Rhett Miller: The Messenger

Rhett Miller
The Messenger
(ATO)
Rating: 3 out of 5 stars

Videos by American Songwriter

“The truth is I’m a total disaster.” That’s an eye-opening phrase for the first song on anyone’s album.

The frontman and primary singer-songwriter for the Old 97’s has cultivated a prolific, if somewhat under the radar, solo career in addition to his full-time job. He joins a select and interesting group of veteran musicians who have accomplished a similar feat (Pete Townshend, Lindsay Buckingham/Stevie Nicks, My Morning Jacket’s Jim James, recently Billy F. Gibbons), releasing music under their own names that doesn’t fit the profile of the longstanding outfits they usually lead.

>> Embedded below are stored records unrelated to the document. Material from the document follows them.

L-arginine biosynthesis in Corynebacterium kroppenstedtii (strain DSM 44385 / JCM 11950 / CIP 105744 / CCUG 35717)

Class: Amino-acid biosynthesis

Sub-pathway: L-arginine from L-ornithine and carbamoyl phosphate
Step 2 of 3: Argininosuccinate synthase, gene argG (ckrop_0842), UniProt C4LIE1, EC 6.3.4.5
  L-citrulline + L-aspartate + ATP = 2-(N(omega)-L-arginino)succinate + AMP + diphosphate + H(+) [RHEA:10932]
  Location: Cytoplasm
  Evidence for the pathway: by sequence model

Sub-pathway: N(2)-acetyl-L-ornithine from L-glutamate
Step 3 of 4: N-acetyl-gamma-glutamyl-phosphate reductase, gene argC (ckrop_0836), UniProt C4LID5, EC 1.2.1.38
  N-acetyl-L-glutamate 5-semialdehyde + phosphate + NADP(+) = N-acetyl-L-glutamyl 5-phosphate + NADPH + H(+) [RHEA:21588]
  Location: Cytoplasm
  Function: Catalyzes the NADPH-dependent reduction of N-acetyl-5-glutamyl phosphate to yield N-acetyl-L-glutamate 5-semialdehyde.
  Evidence for the pathway: by sequence model
Organism: Aeromonas salmonicida (strain A449)

Sub-pathway: L-methionine from L-homocysteine (MetE route)
Step 1 of 1: 5-methyltetrahydropteroyltriglutamate--homocysteine methyltransferase, gene metE (ASA_2338), UniProt A4SNB5, EC 2.1.1.14
  5-methyltetrahydropteroyltri-L-glutamate + L-homocysteine = tetrahydropteroyltri-L-glutamate + L-methionine [RHEA:21196]
  Cofactors: Zn(2+)
  Evidence for the pathway: by sequence model

Sub-pathway: O-succinyl-L-homoserine from L-homoserine
Step 1 of 1: Homoserine O-succinyltransferase, gene metAS (ASA_3695), UniProt A4SRY4, EC 2.3.1.46
  L-homoserine + succinyl-CoA = O-succinyl-L-homoserine + CoA [RHEA:22008]
  Location: Cytoplasm
  Function: Transfers a succinyl group from succinyl-CoA to L-homoserine, forming succinyl-L-homoserine.
  Evidence for the pathway: by sequence model

Pathway: L-methionine biosynthesis via de novo pathway (amino-acid biosynthesis) in Aeromonas salmonicida (strain A449).
L-valine biosynthesis in Bifidobacterium animalis subsp. lactis (strain AD011)

Class: Amino-acid biosynthesis

Sub-pathway: L-valine from pyruvate
Step 2 of 4: Ketol-acid reductoisomerase (NADP(+)), gene ilvC (BLA_0138), UniProt B8DVE0, EC 1.1.1.86
  (2R)-2,3-dihydroxy-3-methylbutanoate + NADP(+) = (2S)-2-acetolactate + NADPH + H(+) [RHEA:22068]
  (2R,3R)-2,3-dihydroxy-3-methylpentanoate + NADP(+) = (S)-2-ethyl-2-hydroxy-3-oxobutanoate + NADPH + H(+) [RHEA:13493]
  Cofactors: Mg(2+)
  Evidence for the pathway: by sequence model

This is Miller’s sixth studio effort since the Old 97’s started (eighth overall including a live disc), and as you can tell by the lyrics quoted above, it’s an intimate, unflinching reflection on what makes him tick, warts and all. Like the best solo work from frontmen of long time bands, none of these dozen tracks would fit into the Old 97’s rocking approach. Rather the songs, and sound, on The Messenger is more measured, leaving plenty of room for Miller’s thoughts about “depression and insecurity and modern life and somehow wanting to live despite it all,” as he says in the press materials accompanying the disc.

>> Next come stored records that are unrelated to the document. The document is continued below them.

Organism: Levilactobacillus brevis (strain ATCC 367 / BCRC 12310 / CIP 105137 / JCM 1170 / LMG 11437 / NCIMB 947 / NCTC 947) (Lactobacillus brevis)

Sub-pathway: glycine from L-serine
Step 1 of 1: Serine hydroxymethyltransferase, gene glyA (LVIS_1287), UniProt Q03QY0, EC 2.1.2.1
  (6R)-5,10-methylene-5,6,7,8-tetrahydrofolate + glycine + H2O = (6S)-5,6,7,8-tetrahydrofolate + L-serine [RHEA:15481]
  Cofactors: pyridoxal 5'-phosphate
  Location: Cytoplasm
  Evidence for the pathway: by sequence model

Pathway: glycine biosynthesis (amino-acid biosynthesis) in Levilactobacillus brevis (strain ATCC 367 / BCRC 12310 / CIP 105137 / JCM 1170 / LMG 11437 / NCIMB 947 / NCTC 947) (Lactobacillus brevis).
L-tryptophan biosynthesis in Sulfurimonas denitrificans (strain ATCC 33889 / DSM 1251) (Thiomicrospira denitrificans (strain ATCC 33889 / DSM 1251))

Class: Amino-acid biosynthesis

Sub-pathway: L-tryptophan from chorismate
Step 4 of 5: Indole-3-glycerol phosphate synthase, gene trpC (Suden_0731), UniProt Q30SM1, EC 4.1.1.48
  1-(2-carboxyphenylamino)-1-deoxy-D-ribulose 5-phosphate + H(+) = (1S,2R)-1-C-(indol-3-yl)glycerol 3-phosphate + CO2 + H2O [RHEA:23476]
  Evidence for the pathway: by sequence model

Musically, there are plenty of Tom Petty influences. He even sounds like Petty, drawling on “Wheels” as he pledges his love (“We’ll live forever/ long as the wheels go ‘round”) and “I Used to Write in Notebooks.” The latter, a sometimes lighter look at how technology has changed the way Miller lives, is meshed with a darker expression of his fear of death when he sings, “Got the reaper standing by,” in a reserved voice that’s sympathetic and melancholy. He’s angry on the harder-edged “Permanent Damage,” singing, “Go back to sleep/ Nobody wants to hear about your stupid dream,” as the band, led by guitarist/producer Sam Cohen, chugs behind him with a psychedelic Byrds-styled strum. Other titles like “Broken,” “Close Most of the Time,” “I Can’t Change,” and “The Human Condition” (“The human condition is misery”) indicate Miller’s sometimes wincingly honest introspective nature here. He gets teary on the ballad “Did I Lose You” with “I want a love that’s real/ and maybe that scares you.” Miller goes tender country on “Bitter/Sweet,” a lovely waltz time and another lost love tale where he pines for an old flame with “Goodbyes and goodnights and good lucks and hold tights/ Shattered like glass around my feet.”

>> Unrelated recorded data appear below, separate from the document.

Organism: Candida dubliniensis (strain CD36 / ATCC MYA-646 / CBS 7987 / NCPF 3949 / NRRL Y-17841) (Yeast)

Sub-pathway: L-methionine from S-methyl-5-thio-alpha-D-ribose 1-phosphate
Step 1 of 6: Methylthioribose-1-phosphate isomerase, gene MRI1, UniProt B9WAG5, EC 5.3.1.23
  5-(methylsulfanyl)-alpha-D-ribose 1-phosphate = 5-(methylsulfanyl)-D-ribulose 1-phosphate [RHEA:19989]
  Location: Cytoplasm. Nucleus
  Function: Catalyzes the interconversion of methylthioribose-1-phosphate (MTR-1-P) into methylthioribulose-1-phosphate (MTRu-1-P).
  Evidence for the pathway: by sequence model
Step 2 of 6: Methylthioribulose-1-phosphate dehydratase, gene MDE1, UniProt B9WHK1, EC 4.2.1.109
  5-(methylsulfanyl)-D-ribulose 1-phosphate = 5-methylsulfanyl-2,3-dioxopentyl phosphate + H2O [RHEA:15549]
  Cofactors: Zn(2+)
  Location: Cytoplasm
  Function: Catalyzes the dehydration of methylthioribulose-1-phosphate (MTRu-1-P) into 2,3-diketo-5-methylthiopentyl-1-phosphate (DK-MTP-1-P).
  Evidence for the pathway: by sequence model
Step 3 of 6: Enolase-phosphatase E1, gene UTR4, UniProt B9WAM8, EC 3.1.3.77
  5-methylsulfanyl-2,3-dioxopentyl phosphate + H2O = 1,2-dihydroxy-5-(methylsulfanyl)pent-1-en-3-one + phosphate [RHEA:21700]
  Cofactors: Mg(2+)
  Location: Cytoplasm. Nucleus
  Function: Bifunctional enzyme that catalyzes the enolization of 2,3-diketo-5-methylthiopentyl-1-phosphate (DK-MTP-1-P) into the intermediate 2-hydroxy-3-keto-5-methylthiopentenyl-1-phosphate (HK-MTPenyl-1-P), which is then dephosphorylated to form the acireductone 1,2-dihydroxy-3-keto-5-methylthiopentene (DHK-MTPene).
  Evidence for the pathway: by sequence model
Step 4 of 6: Enolase-phosphatase E1, gene UTR4, UniProt B9WAM8, EC 3.1.3.77
  5-methylsulfanyl-2,3-dioxopentyl phosphate + H2O = 1,2-dihydroxy-5-(methylsulfanyl)pent-1-en-3-one + phosphate [RHEA:21700]
  Cofactors: Mg(2+)
  Location: Cytoplasm. Nucleus
  Function: Bifunctional enzyme that catalyzes the enolization of 2,3-diketo-5-methylthiopentyl-1-phosphate (DK-MTP-1-P) into the intermediate 2-hydroxy-3-keto-5-methylthiopentenyl-1-phosphate (HK-MTPenyl-1-P), which is then dephosphorylated to form the acireductone 1,2-dihydroxy-3-keto-5-methylthiopentene (DHK-MTPene).
  Evidence for the pathway: by sequence model

Pathway: L-methionine biosynthesis via salvage pathway (amino-acid biosynthesis) in Candida dubliniensis (strain CD36 / ATCC MYA-646 / CBS 7987 / NCPF 3949 / NRRL Y-17841) (Yeast).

Generally missing, though, are hooks that bring you back for another listen. The songs are melodic and easy on the ears if not particularly memorable. Perhaps dropping a few ballads would have made this a tighter, more focused statement. Maybe he’s saving the best stuff for his band.

Still, this is a personal, contemplative statement for Miller who uses his time away from the Old 97’s to work with different people (Cohen is a driving force on guitar), crafting songs coming straight from his often broken heart.